> _WHAT IS BEING ASKED_:
Copy each entry as written.

> _MATERIAL SHOWN_:
- Estradiol promotes the reaction [ESR2 protein affects the expression of PADI4 mRNA] (PMID 20404318)
- Estradiol promotes the reaction [ESR2 protein affects the expression of PDK4 mRNA] (PMID 20404318)
- Estradiol promotes the reaction [ESR2 protein affects the expression of PTGER3 mRNA] (PMID 20404318)
- Estradiol promotes the reaction [ESR2 protein affects the expression of RGS10 mRNA] (PMID 20404318)
- Estradiol promotes the reaction [ESR2 protein affects the expression of SEMA3F mRNA] (PMID 20404318)
- Estradiol promotes the reaction [ESR2 protein affects the expression of SH2D3C mRNA] (PMID 20404318)
- Estradiol promotes the reaction [ESR2 protein affects the expression of SLC25A42 mRNA] (PMID 20404318)
- Estradiol promotes the reaction [ESR2 protein affects the expression of SLC45A3 mRNA] (PMID 20404318)
- Estradiol promotes the reaction [ESR2 protein affects the expression of SLC47A2 mRNA] (PMID 20404318)
- Estradiol promotes the reaction [ESR2 protein affects the expression of SLC6A6 mRNA] (PMID 20404318)
- Estradiol promotes the reaction [ESR2 protein affects the expression of SPOCD1 mRNA] (PMID 20404318)
- Estradiol promotes the reaction [ESR2 protein affects the expression of STOX2 mRNA] (PMID 20404318)
- Estradiol promotes the reaction [ESR2 protein affects the expression of SYBU mRNA] (PMID 20404318)
- Estradiol promotes the reaction [ESR2 protein affects the expression of TAS1R1 mRNA] (PMID 20404318)
- Estradiol promotes the reaction [ESR2 protein affects the expression of TH mRNA] (PMID 20404318)
- Estradiol promotes the reaction [ESR2 protein affects the expression of TNFSF14 mRNA] (PMID 20404318)
- Estradiol promotes the reaction [ESR2 protein affects the expression of TUBA3D mRNA] (PMID 20404318)
- Estradiol promotes the reaction [ESR2 protein affects the expression of VASN mRNA] (PMID 20404318)
- Estradiol promotes the reaction [ESR2 protein affects the expression of ZFP36 mRNA] (PMID 20404318)
- Estradiol promotes the reaction [ESR2 protein alternative form binds to ESR2 protein alternative form] (PMID 16938840)
- Estradiol promotes the reaction [ESR2 protein binds to and results in increased activity of NCOA2 protein] (PMID 28807876)
- Estradiol promotes the reaction [ESR2 protein binds to ESR2 protein] (PMID 36513145)
- Estradiol promotes the reaction [ESR2 protein binds to EZH2 promoter] (PMID 25088689)
- Estradiol promotes the reaction [ESR2 protein binds to HOXA10 promoter] (PMID 15236964)
- Estradiol promotes the reaction [ESR2 protein binds to IGF1 promoter] (PMID 17872375)
- Estradiol promotes the reaction [ESR2 protein binds to KRT19 promoter] (PMID 20160136)
- Estradiol promotes the reaction [ESR2 protein binds to NCOA1 protein] (PMID 10964929)
- Estradiol promotes the reaction [ESR2 protein binds to NCOA2 protein] (PMID 10964929)
- Estradiol promotes the reaction [ESR2 protein binds to NKD1 gene] (PMID 17962382)
- Estradiol promotes the reaction [ESR2 protein binds to PTGS2 promoter] (PMID 17872375)
- Estradiol promotes the reaction [ESR2 protein binds to TMEM121B gene] (PMID 17962382)
- Estradiol promotes the reaction [ESR2 protein results in decreased expression of IL6 mRNA] (PMID 20404318)
- Estradiol promotes the reaction [ESR2 protein results in decreased expression of INHBE mRNA] (PMID 20404318)
- Estradiol promotes the reaction [ESR2 protein results in decreased expression of NOG mRNA] (PMID 20404318)
- Estradiol promotes the reaction [ESR2 protein results in decreased expression of PDE5A mRNA] (PMID 20404318)
- Estradiol promotes the reaction [ESR2 protein results in decreased expression of SERTAD4 mRNA] (PMID 20404318)
- Estradiol promotes the reaction [ESR2 protein results in decreased expression of SHOC1 mRNA] (PMID 20404318)
- Estradiol promotes the reaction [NCOA1 protein binds to ESR2 protein] (PMID 17135255)
- Estradiol promotes the reaction [SRA1 protein binds to ESR2 protein] (PMID 34499926)
- [Estradiol results in increased activity of ESR2 protein] which results in increased expression of IGFBP4 mRNA (PMID 12399409)
- [Estradiol results in increased activity of ESR2 protein] which results in increased expression of MT2A mRNA (PMID 12399409)
- Estradiol results in increased phosphorylation of and results in increased localization of and results in increased activity of ESR2 protein (PMID 20623183)
- Estriol inhibits the reaction [Estradiol binds to ESR2 protein] (PMID 9751507)
- Eugenol inhibits the reaction [Estradiol binds to ESR2 protein] (PMID 12495555)
- fenarimol promotes the reaction [Estradiol results in increased expression of ESR2 mRNA] (PMID 15261991)
- fenpyroximate inhibits the reaction [Estradiol results in increased activity of ESR2 protein] (PMID 30818834)
- Fingolimod Hydrochloride inhibits the reaction [Estradiol results in increased expression of ESR2 protein] (PMID 29654831)
- fludioxonil inhibits the reaction [Estradiol results in increased expression of ESR2 mRNA] (PMID 23436777)
- fluorene-9-bisphenol inhibits the reaction [Estradiol results in increased activity of ESR2 protein] (PMID 28248286)
- fluoxastrobin inhibits the reaction [Estradiol results in increased activity of ESR2 protein] (PMID 30818834)
- Fulvestrant inhibits the reaction [[Estradiol co-treated with ESR2 protein] results in increased expression of NOS3 mRNA] (PMID 14742696)
- Fulvestrant inhibits the reaction [Estradiol results in decreased expression of ESR2 mRNA] (PMID 15130599, 31016752, 31646340)
- Fulvestrant inhibits the reaction [Estradiol results in increased activity of ESR2 protein] (PMID 15171712, 17935960, 19654927)
- Fulvestrant inhibits the reaction [Estradiol results in increased expression of ESR2 mRNA] (PMID 18973785, 26867312, 28882636)
- Fulvestrant inhibits the reaction [Estradiol results in increased expression of ESR2 protein] (PMID 28882636)
- Fulvestrant inhibits the reaction [Estradiol results in increased localization of ESR2 protein] (PMID 15171712)
- Fulvestrant inhibits the reaction [methoxyacetic acid promotes the reaction [Estradiol results in increased activity of ESR2 protein]] (PMID 15103026)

> _RESPONSE BELOW_:
- Estradiol promotes the reaction [ESR2 protein affects the expression of PADI4 mRNA] (PMID 20404318)
- Estradiol promotes the reaction [ESR2 protein affects the expression of PDK4 mRNA] (PMID 20404318)
- Estradiol promotes the reaction [ESR2 protein affects the expression of PTGER3 mRNA] (PMID 20404318)
- Estradiol promotes the reaction [ESR2 protein affects the expression of RGS10 mRNA] (PMID 20404318)
- Estradiol promotes the reaction [ESR2 protein affects the expression of SEMA3F mRNA] (PMID 20404318)
- Estradiol promotes the reaction [ESR2 protein affects the expression of SH2D3C mRNA] (PMID 20404318)
- Estradiol promotes the reaction [ESR2 protein affects the expression of SLC25A42 mRNA] (PMID 20404318)
- Estradiol promotes the reaction [ESR2 protein affects the expression of SLC45A3 mRNA] (PMID 20404318)
- Estradiol promotes the reaction [ESR2 protein affects the expression of SLC47A2 mRNA] (PMID 20404318)
- Estradiol promotes the reaction [ESR2 protein affects the expression of SLC6A6 mRNA] (PMID 20404318)
- Estradiol promotes the reaction [ESR2 protein affects the expression of SPOCD1 mRNA] (PMID 20404318)
- Estradiol promotes the reaction [ESR2 protein affects the expression of STOX2 mRNA] (PMID 20404318)
- Estradiol promotes the reaction [ESR2 protein affects the expression of SYBU mRNA] (PMID 20404318)
- Estradiol promotes the reaction [ESR2 protein affects the expression of TAS1R1 mRNA] (PMID 20404318)
- Estradiol promotes the reaction [ESR2 protein affects the expression of TH mRNA] (PMID 20404318)
- Estradiol promotes the reaction [ESR2 protein affects the expression of TNFSF14 mRNA] (PMID 20404318)
- Estradiol promotes the reaction [ESR2 protein affects the expression of TUBA3D mRNA] (PMID 20404318)
- Estradiol promotes the reaction [ESR2 protein affects the expression of VASN mRNA] (PMID 20404318)
- Estradiol promotes the reaction [ESR2 protein affects the expression of ZFP36 mRNA] (PMID 20404318)
- Estradiol promotes the reaction [ESR2 protein alternative form binds to ESR2 protein alternative form] (PMID 16938840)
- Estradiol promotes the reaction [ESR2 protein binds to and results in increased activity of NCOA2 protein] (PMID 28807876)
- Estradiol promotes the reaction [ESR2 protein binds to ESR2 protein] (PMID 36513145)
- Estradiol promotes the reaction [ESR2 protein binds to EZH2 promoter] (PMID 25088689)
- Estradiol promotes the reaction [ESR2 protein binds to HOXA10 promoter] (PMID 15236964)
- Estradiol promotes the reaction [ESR2 protein binds to IGF1 promoter] (PMID 17872375)
- Estradiol promotes the reaction [ESR2 protein binds to KRT19 promoter] (PMID 20160136)
- Estradiol promotes the reaction [ESR2 protein binds to NCOA1 protein] (PMID 10964929)
- Estradiol promotes the reaction [ESR2 protein binds to NCOA2 protein] (PMID 10964929)
- Estradiol promotes the reaction [ESR2 protein binds to NKD1 gene] (PMID 17962382)
- Estradiol promotes the reaction [ESR2 protein binds to PTGS2 promoter] (PMID 17872375)
- Estradiol promotes the reaction [ESR2 protein binds to TMEM121B gene] (PMID 17962382)
- Estradiol promotes the reaction [ESR2 protein results in decreased expression of IL6 mRNA] (PMID 20404318)
- Estradiol promotes the reaction [ESR2 protein results in decreased expression of INHBE mRNA] (PMID 20404318)
- Estradiol promotes the reaction [ESR2 protein results in decreased expression of NOG mRNA] (PMID 20404318)
- Estradiol promotes the reaction [ESR2 protein results in decreased expression of PDE5A mRNA] (PMID 20404318)
- Estradiol promotes the reaction [ESR2 protein results in decreased expression of SERTAD4 mRNA] (PMID 20404318)
- Estradiol promotes the reaction [ESR2 protein results in decreased expression of SHOC1 mRNA] (PMID 20404318)
- Estradiol promotes the reaction [NCOA1 protein binds to ESR2 protein] (PMID 17135255)
- Estradiol promotes the reaction [SRA1 protein binds to ESR2 protein] (PMID 34499926)
- [Estradiol results in increased activity of ESR2 protein] which results in increased expression of IGFBP4 mRNA (PMID 12399409)
- [Estradiol results in increased activity of ESR2 protein] which results in increased expression of MT2A mRNA (PMID 12399409)
- Estradiol results in increased phosphorylation of and results in increased localization of and results in increased activity of ESR2 protein (PMID 20623183)
- Estriol inhibits the reaction [Estradiol binds to ESR2 protein] (PMID 9751507)
- Eugenol inhibits the reaction [Estradiol binds to ESR2 protein] (PMID 12495555)
- fenarimol promotes the reaction [Estradiol results in increased expression of ESR2 mRNA] (PMID 15261991)
- fenpyroximate inhibits the reaction [Estradiol results in increased activity of ESR2 protein] (PMID 30818834)
- Fingolimod Hydrochloride inhibits the reaction [Estradiol results in increased expression of ESR2 protein] (PMID 29654831)
- fludioxonil inhibits the reaction [Estradiol results in increased expression of ESR2 mRNA] (PMID 23436777)
- fluorene-9-bisphenol inhibits the reaction [Estradiol results in increased activity of ESR2 protein] (PMID 28248286)
- fluoxastrobin inhibits the reaction [Estradiol results in increased activity of ESR2 protein] (PMID 30818834)
- Fulvestrant inhibits the reaction [[Estradiol co-treated with ESR2 protein] results in increased expression of NOS3 mRNA] (PMID 14742696)
- Fulvestrant inhibits the reaction [Estradiol results in decreased expression of ESR2 mRNA] (PMID 15130599, 31016752, 31646340)
- Fulvestrant inhibits the reaction [Estradiol results in increased activity of ESR2 protein] (PMID 15171712, 17935960, 19654927)
- Fulvestrant inhibits the reaction [Estradiol results in increased expression of ESR2 mRNA] (PMID 18973785, 26867312, 28882636)
- Fulvestrant inhibits the reaction [Estradiol results in increased expression of ESR2 protein] (PMID 28882636)
- Fulvestrant inhibits the reaction [Estradiol results in increased localization of ESR2 protein] (PMID 15171712)
- Fulvestrant inhibits the reaction [methoxyacetic acid promotes the reaction [Estradiol results in increased activity of ESR2 protein]] (PMID 15103026)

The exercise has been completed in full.